Hospices are homes providing the best end-of-life care. As charities, they depend on constant fundraising and people’s generosity. The question of the noble Lord, Lord Farmer, invites His Majesty’s Government to put hospices on a sure income footing and foundation. I invite His Majesty’s Government to apply to the funding of hospices the lesson of the RA Butler 1944 Education Act, which was replicated in Scotland in 1945 and in Northern Ireland in 1947. It repealed all previous education legislation, belatedly raised the school leaving age to 15 and made secondary education free and universal. The terms “voluntary aided” and “voluntary controlled” appeared in the Butler Act. Before this was enacted, the voluntary schools provided by churches were largely funded from the income of historic trusts or from the giving of the parishioners.
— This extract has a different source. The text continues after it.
Column: 12931_2025_3450_MOESM2_ESM.xlsx-ST8_GS_Phase1_2-ST8_Significant_Genes_p-value_0_05_Identified_in_FEV1_Phase_1_to_Phase_2_Chnage_Analysis
Genes (1402): AACS ABCB1 ABCB10 ABCB4 ABCC4 ABCC6 ABCD2 ABCF3 ABCG2 ABHD13 ABTB3 ACAD9 ACIN1 ACOX1 ACP1 ACP6 ACSL4 ACSL6 ACTR3 ACTR8 ADAM17 ADAM28 ADAM9 ADAMTS5 ADD2 ADGRE3 ADGRG3 ADPGK AFF1 AFF3 AGFG1 AGPAT4 AHSP AIDA AK2 AK3 AK5 AKAP6 ALAS2 ALDH1A1 ALDH2 ALDH5A1 ALG10B ALG6 AMER1 AMIGO1 AMMECR1 AMN1 AMPD2 ANK1 ANKRD22 ANKRD28 ANKRD49 ANKRD9 ANKZF1 ANLN ANP32B ANP32E ANXA4 AOAH AOC2 AP1S1 AP3S1 APBA2 APLP2 APOL6 AREL1 ARF4 ARG1 ARHGAP11A ARHGAP11B ARHGEF12 ARHGEF19 ARHGEF37 ARIH2 ARK2C ARL4A ARL5A ARL5B ARL6 ARL6IP1 ARL6IP5 ARL6IP6 ARL8B ARLN ARMC1 ARMC2 ARPP19 ARV1 ASAP1 ASCC1 ASPM ATAD2 ATAD5 ATG14 ATG16L1 ATG3 ATP6V1C1 ATPAF2 BACE1 BACE2 BACH2 BAG4 BANK1 BARD1 BAZ1B BBOF1 BBS7 BCAP29 BCL2L1 BCL2L2 BDH1 BEND4 BICD2 BIRC2 BIVM BLK BLNK BLOC1S6 BLTP2 BMPR2 BMS1 BNIP3L BPGM BPNT2 BRCA2 BRD8 BRIP1 BRK1 BROX BTBD9 BUB1 BUB1B BUD13 C11orf58 C11orf71 C12orf42 C12orf75 C12orf76 C17orf67 C1GALT1 C1QTNF6 C1orf216 C21orf91 C22orf39 C2orf69 C2orf76 C3AR1 C5AR2 C6orf120 C6orf62 C9orf40 C9orf72 C9orf78 CA1 CA4 CACNA2D3 CAMKK1 CAPN2 CAPZA1 CAPZA2 CASP3 CASP9 CASS4 CBFB CC2D2B CCDC149 CCDC18 CCDC82 CCDC85C CCDC88A CCDC93 CCL3 CCN3 CCNA2 CCNI CCR6 CD164 CD19 CD1D CD200 CD200R1 CD22 CD226 CD274 CD2AP CD300LB CD300LF CD302 CD36 CD40 CD72 CD79A CD79B CD86 CDC27 CDC40 CDC42BPA CDC42BPG CDC42EP3 CDCA7L CDH1 CDK3 CDK5RAP1 CDK6 CDK8 CDKL1 CEBPZOS CEMIP2 CENPE CENPF CENPI CENPV CEP162 CERK CFAP54 CGGBP1 CGRRF1 CHD6 CHI3L2 CHMP2B CHMP5 CHMP7 CHPT1 CIDEB CILK1 CISD2 CISH CLC CLCF1 CLCN4 CLDND1 CLEC17A CLEC2B CLIC2 CLIC4 CLK2 CMAS CMPK1 CMPK2 CNIH4 COA6 COG2 COG4 COG8 COL4A3 COL4A4 COPS2 COQ10A COQ2 COQ8A COX19 COX7A2L CPEB3 CPSF6 CPVL CR2 CREG1 CRLS1 CROT CRTAM CRTAP CRY2 CSGALNACT2 CSNK1G3 CTNNAL1 CUL2 CX3CR1 CXCR5 CXCR6 CXXC5 CYB561A3 CYP51A1 CYREN CYSLTR1 CYTH3 DACH1 DBNL DBP DCAF10 DCAF12 DCAF4 DCK DCLRE1A DCTD DCTN4 DCUN1D1 DCUN1D2 DCUN1D5 DDX23 DDX27 DDX28 DDX31 DDX55 DDX60 DENND11 DENND1B DENND4A DFFB DHCR24 DHFR DHRS3 DHRS7B DHRS9 DHX29 DIPK2A DMAC2L DMTN DNA2 DNAJA3 DNAJA4 DNAJB14 DNAJB4 DNAJC11 DNAJC25-GNG10 DNAJC30 DNAJC6 DNMBP DNPEP DONSON DPH1 DPH3 DPH7 DPY19L1 DPY19L4 DRAM1 DRG2 DSC2 DTL DTX1 DTX4 DUSP14 DUSP22 DUSP5 DYRK3 DZIP3 E2F1 EARS2 EBF1 ECI2 ECT2 EDAR EFL1 EGLN1 EID1 EIF1B EIF2AK2 EIF2B5 EIF3J EIF3L EIF4A3 EIF4E3 ELL2 ELMOD2 ELOA ELOC ELOVL6 EMB EMG1 EML4 EML6 EMP1 ENPP4 EPB42 EPHB4 EPPK1 EPS15 EPS8 EPSTI1 ERCC3 ERGIC1 ERI1 ERLEC1 ERP29 ETAA1 ETFBKMT ETFRF1 ETNK1 ETV7 EVI2A EXD2 EXOC5 EXOC6 EXOSC2 EXOSC7 EXT1 EXT2 EXTL3 EZH2 F11R FAAP24 FAF2 FAM107B FAM117A FAM120C FAM131A FAM185A FAM199X FAM20B FAM241A FAM43A FAM8A1 FANCB FANCD2 FANCE FANCI FANCM FAR1 FAR2 FAS FBLN7 FBXO30 FBXO42 FCGR1A FCMR FCRL1 FCRL2 FCRLA FECH FEM1C FERRY3 FGFR1OP2 FHIP2A FHL2 FKBP1B FKBP9 FKBPL FMO5 FNBP1L FOXN2 FOXO3 FPGT FPR1 FRMD3 FRRS1 FRS2 FSD1L FYB1 FYN FZD2 FZD5 G2E3 GABARAPL2 GALNT4 GAR1 GARNL3 GAS2L3 GATA1 GBP1 GBP2 GBP5 GCC1 GCLC GCLM GCNT2 GCSAML GDF7 GET1 GFUS GGA2 GID4 GIMAP2 GLOD4 GLRX5 GLS GLYR1 GM2A GMCL1 GMFB GMNN GMPR GNA13 GNB4 GNG10 GNG5 GNG7 GOLGA8N GOLPH3L GOLT1B GPA33 GPAT3 GPCPD1 GPR15 GPR155 GPR157 GPR171 GPR174 GPRASP1 GRAP GRAPL GRPEL1 GSKIP GSPT1 GSTZ1 GTF2A1 GTF2H2C GTF2IRD2B GUSB GXYLT1 GYPA GYPB GYPE H2AC4 HAUS6 HCFC2 HDAC1 HDGFL3 HEBP1 HEBP2 HECA HELLS HEPACAM2 HERC5 HERPUD1 HEXA HEXIM1 HHAT HIGD1A HINT3 HIP1R HIPK3 HLA-DMA HLA-DMB HLA-DOA HLA-DOB HLA-DPB1 HLA-DQA2 HLA-DQB2 HLA-DRA HLA-DRB5 HMBS HMCES HMGCS1 HMGXB3 HNRNPH3 HNRNPL HOOK3 HPGD HRH4 HYCC1 HYCC2 HYLS1 ID2 ID3 IFI27 IFI44 IFI44L IFIT1 IFIT1B IFIT3 IFIT5 IFT52 IGF2BP2 IKZF2 IKZF5 IL16 IL32 IL6R ILF3 IMMP1L IMP3 IMPG2 ING5 INO80 INSIG2 IP6K2 IPMK IPPK IRF8 ISCA1 ISCU ITGA4 ITM2A ITPR1 JADE3 JAG1 JAK2 JAML JAZF1 JCHAIN JDP2 JMJD6 JOSD1 JPT2 KANK2 KANSL1L KAT14 KAT2B KAT7 KAT8 KCNH8 KCTD7 KCTD9 KDM2B KDM4A KDM7A KDM8 KIAA0513 KIAA1586 KIF11 KIF14 KIF15 KIF18A KIF2A KLF3 KLF5 KLF6 KLHDC2 KLHL18 KLHL22 KLHL28 KLHL36 KLRC3 KNL1 KNTC1 KPNA3 KRAS KRT1 L3MBTL2 LAMA2 LAMC1 LANCL1 LANCL3 LARGE1 LARP4 LARS2 LAS1L LAT2 LBHD1 LDHA LDLR LEPR LGALS12 LHFPL2 LILRA4 LIN7C LIPA LMAN2L LMBRD2 LMO2 LNPK LNX2 LOC128125822 LONP2 LONRF3 LPAR6 LPCAT1 LPIN2 LRG1 LRIG1 LRR1 LRRC27 LRRC37A LRRC40 LRRC42 LRRC58 LRRC70 LRRC8C LTB4R LTB4R2 LTK LY96 LYPLAL1 LYSMD2 LYSMD3 MACIR MAN1C1 MAP1LC3B MAP2K1 MAP3K4 MAP3K9 MAP4K5 MAPK6 MAPKAP1 MAPKAPK5 MARCHF8 MARCHF9 MASTL MAT2B MBIP MBNL1 MBNL3 MBOAT2 MBTPS1 MCAT MCCC1 MCU MDFIC MDM2 MED20 MED22 MED9 METTL9 MFHAS1 MFSD2A MFSD2B MGAT5 MGMT MGST1 MIER1 MIMS2 MINDY3 MINPP1 MIPEP MKI67 MKRN1 MLEC MLYCD MMAA MMGT1 MMS22L MOAP1 MOB1A MOB1B MOB3B MOB4 MOSPD1 MPC2 MPLKIP MREG MRPL42 MRPS25 MS4A3 MS4A4A MSANTD2 MSMO1 MSTO1 MT2A MTA2 MTERF4 MTHFD2 MTHFSD MTMR2 MTPN MXI1 MYBL2 MYCL MYEF2 MYNN MYO6 MYO7B MYOF MZT1 N4BP3 NAA30 NAB1 NAB2 NADK2 NAIF1 NAPG NBEA NBN NCAM1 NCAPD3 NCAPG NCAPH NCKAP1 NCOA4 NDFIP2 NDUFV3 NEDD4L NEIL1 NEIL3 NELFCD NELL2 NETO2 NEU3 NFIA NFKB1 NFXL1 NIBAN3 NIPSNAP3A NME8 NMI NMNAT1 NMT1 NOL9 NOM1 NOP9 NPIPA9 NR3C2 NRAS NRF1 NSL1 NSUN3 NSUN7 NT5C3A NT5E NTAN1 NUDCD2 NUDT21 NUDT4 NUP85 NUSAP1 NXT2 ODF2 OPA3 OPTN OSBP OSBPL10 OSGIN2 OSTM1 P2RX5 PABIR2 PABPN1 PACC1 PACSIN2 PAIP2B PAN2 PAQR7 PARP14 PARP9 PARPBP PARVG PATL2 PATZ1 PAX5 PBX1 PCGF5 PCMTD1 PCMTD2 PCNP PCYOX1L PDCD10 PDCD11 PDE4DIP PDGFC PDGFRB PDIK1L PGAP1 PGBD2 PGM1 PGM2L1 PGPEP1 PHC1 PHKA2 PHLDA1 PHTF2 PI4K2B PIGC PIGF PIGL PIK3CA PIK3IP1 PIP4K2A PIP4K2B PIP5K1B PJA1 PLAUR PLCG2 PLEKHG1 PLEKHO1 PLK4 PLPP5 PMAIP1 PMEPA1 PNP POC1B POGK POGLUT3 POLI POLK POLQ POLR1C POLR1D POLR2C POLR3E POLR3H POU2AF1 POU6F1 PPIH PPIP5K2 PPM1A PPM1H PPP1CB PPP1R12B PPP1R13B PPP1R16B PPP2R5E PPP3CB PPP3R1 PPP4R2 PPP4R3B PRDM1 PRDM11 PRDM15 PRDX4 PRKACB PRKN PRPF3 PSAT1 PSMD12 PSME4 PSPN PSTPIP2 PTDSS1 PTEN PTGER2 PTGES3 PTPN13 PTPN4 PTPRA PTPRE PTPRO PTTG1 PUS1 PUS7L QARS1 QTGAL QTRT2 RAB10 RAB11A RAB11FIP4 RAB18 RAB1A RAB27A RAB2A RAB2B RAB33B RAB4A RAB6A RAB8B RAD17 RAE1 RALA RAP1A RAP1B RAP2A RAP2C RAPH1 RASGRF2 RASGRP1 RASSF2 RASSF4 RBBP8 RBFA RBM15 RBM15B RBM19 RBM23 RBM26 RBM4 RBM43 RBM44 RBM4B RBMS1 RBX1 RC3H2 RCBTB1 RCC1L RCC2 RCHY1 RCL1 RCSD1 RDX REEP3 REST REXO2 RFX5 RFX7 RGS18 RGS9 RHAG RHOBTB2 RIC3 RICTOR RIGI RIOK3 RIOX1 RIPOR3 RLF RLIG1 RMI1 RNF11 RNF114 RNF130 RNF138 RNF14 RNF19A RNF216 RNF217 RNF220 RNF41 RNFT1 RO60 ROCK1 RORC RPE RPIA RPS10-NUDT3 RPUSD4 RRAGD RRM2 RRP8 RSAD1 RSAD2 RTCB RTKN2 RTN1 RTN4 RUBCNL S1PR3 SAE1 SAFB SAFB2 SAMD9 SAMD9L SAMTOR SANBR SAP30BP SAR1B SART3 SASS6 SCAMP1 SCART1 SCD SCLY SCOC SCPEP1 SCRN3 SCYL2 SDHA SDR39U1 SEC24A SEC62 SEL1L3 SEMA4F SENP3 SEPSECS SERPING1 SERPINI1 SESN3 SFMBT1 SFR1 SFSWAP SFXN1 SFXN5 SGO2 SGTB SH3BGRL SH3GLB1 SH3RF3 SHOC2 SHPK SIAH2 SIDT1 SIGLEC7 SKA2 SKA3 SLA SLAMF7 SLC10A7 SLC14A1 SLC15A3 SLC16A1 SLC16A6 SLC18B1 SLC1A4 SLC25A15 SLC25A24 SLC25A36 SLC25A37 SLC29A1 SLC2A9 SLC30A1 SLC30A6 SLC30A7 SLC46A3 SLC4A1 SLC4A10 SLC4A1AP SLC7A7 SLC8B1 SLC9A7 SLCO4C1 SLF1 SLFN14 SLFN5 SLITRK4 SLK SMAD1 SMC4 SMCR8 SMIM5 SMIM7 SMPD2 SNAPC1 SNCA SNTB1 SNX22 SNX24 SNX3 SNX33 SNX4 SNX6 SOCS2 SOCS4 SOCS5 SOCS7 SOS1 SPAG16 SPAST SPATA33 SPECC1L SPG7 SPIB SPIDR SPOCK2 SPPL2A SPRED1 SPRTN SPTA1 SPTB SPTBN1 SPTY2D1 SQLE SREK1IP1 SRGAP3 SRP9 SSX2IP ST3GAL6 ST6GAL1 ST7 ST8SIA6 STAG3 STARD4 STAT1 STIP1 STK17B STMP1 STOM STRADB STRAP STRIP1 STRN3 STYK1 STYX SUB1 SUCNR1 SUCO SULT1B1 SUMF1 SUMO1 SUZ12 SVBP SWT1 SYS1 TAB2 TAB3 TAF13 TAF9B TAGAP TAL1 TAMALIN TANK TARS3 TASOR TBC1D15 TBC1D31 TBC1D8 TBC1D9 TBCEL TBK1 TBL1XR1 TBPL1 TBXAS1 TCF7L2 TCL1A TDG TDRD7 TENM1 TENT2 TENT5C TFDP1 TFRC TGFBI TGFBR1 TGIF2 THAP1 THAP5 THBD THOC5 THOC7 TIAL1 TIFA TIFAB TIMELESS TIMM22 TIPRL TLR2 TM9SF3 TMCC2 TMED5 TMED7 TMEM107 TMEM123 TMEM14B TMEM165 TMEM167A TMEM245 TMEM272 TMEM41B TMEM42 TMEM9B TMOD1 TMSB15B TMX1 TMX3 TNFRSF10C TNFRSF13C TNS1 TOB1 TOE1 TOP1MT TOP2A TOX TP53BP1 TPGS2 TPPP3 TPX2 TRAM1 TRAPPC10 TRAPPC6B TRIM22 TRIM35 TRIM39 TRIM58 TRIM59 TRIM68 TRIM69 TRIQK TRIT1 TRMO TRMT10A TRMT1L TRMT44 TRMT5 TRPC4AP TSLIG3A TSNAX TSPAN2 TSPAN3 TSPAN5 TSPYL2 TTC28 TTC33 TTC9C TTI1 TUFT1 TULP3 TWF1 TXNDC16 UBASH3A UBASH3B UBE2A UBE2B UBE2D1 UBE2D3 UBE2E2 UBE2E3 UBE2F UBE2I UBE2J1 UBE2K UBE2Q1 UBE2W UBIAD1 UBLCP1 UBN1 UBQLN1 UBXN10 UCK2 UGP2 UGT8 UHMK1 UNC119B USP1 USP11 USP12 USP14 USP15 USP18 USP49 UST UTP23 VAMP1 VAMP4 VAMP7 VAV1 VBP1 VCF1 VCF2 VCPIP1 VIPR1 VMA12 VMA21 VMAC VMP1 VPS11 VPS13A VPS26A VPS29 VPS36 VPS37A VPS54 VSIG10 VTI1B WAC WASL WDHD1 WDR20 WDR26 WDR35 WDR4 WDR44 WDR46 WDR5 WDR55 WDR74 WDR76 WDR82 WNT7A WSB1 WSB2 XAF1 XK XPNPEP1 XPO1 XPO7 XRN1 XXYLT1 YARS2 YES1 YIPF6 YOD1 YWHAQ ZBED5 ZBTB16 ZBTB3 ZBTB33 ZBTB39 ZBTB40 ZBTB5 ZCCHC18 ZCCHC24 ZCRB1 ZCWPW1 ZDHHC17 ZDHHC2 ZDHHC20 ZDHHC7 ZEB2 ZFAND4 ZFAND5 ZFAND6 ZFP69B ZHX3 ZMAT3 ZMPSTE24 ZMYM1 ZMYM5 ZNF148 ZNF202 ZNF250 ZNF254 ZNF260 ZNF263 ZNF267 ZNF280B ZNF292 ZNF317 ZNF329 ZNF331 ZNF337 ZNF343 ZNF37A ZNF419 ZNF439 ZNF518A ZNF532 ZNF552 ZNF589 ZNF654 ZNF689 ZNF709 ZNF714 ZNF738 ZNF740 ZNF784 ZNF785 ZNF852 ZNG1B ZNG1C ZNG1E ZNG1F ZNRF2 ZPR1 ZRANB2 ZSCAN25 ZUP1 ZWILCH ZWINT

In voluntary-aided schools, the church is responsible for only 10% of the cost of the upkeep of the building; the rest is provided for by the state.

Could His Majesty Government reimagine the funding of hospices in a similar way to the funding of voluntary-aided schools, not the voluntary-controlled schools, which are entirely funded by the state? Hospices need not be funded entirely by the state. A mixed funding model could work well, provided that government remains the last person standing in terms of funding. Hospices could become voluntary-aided hospices.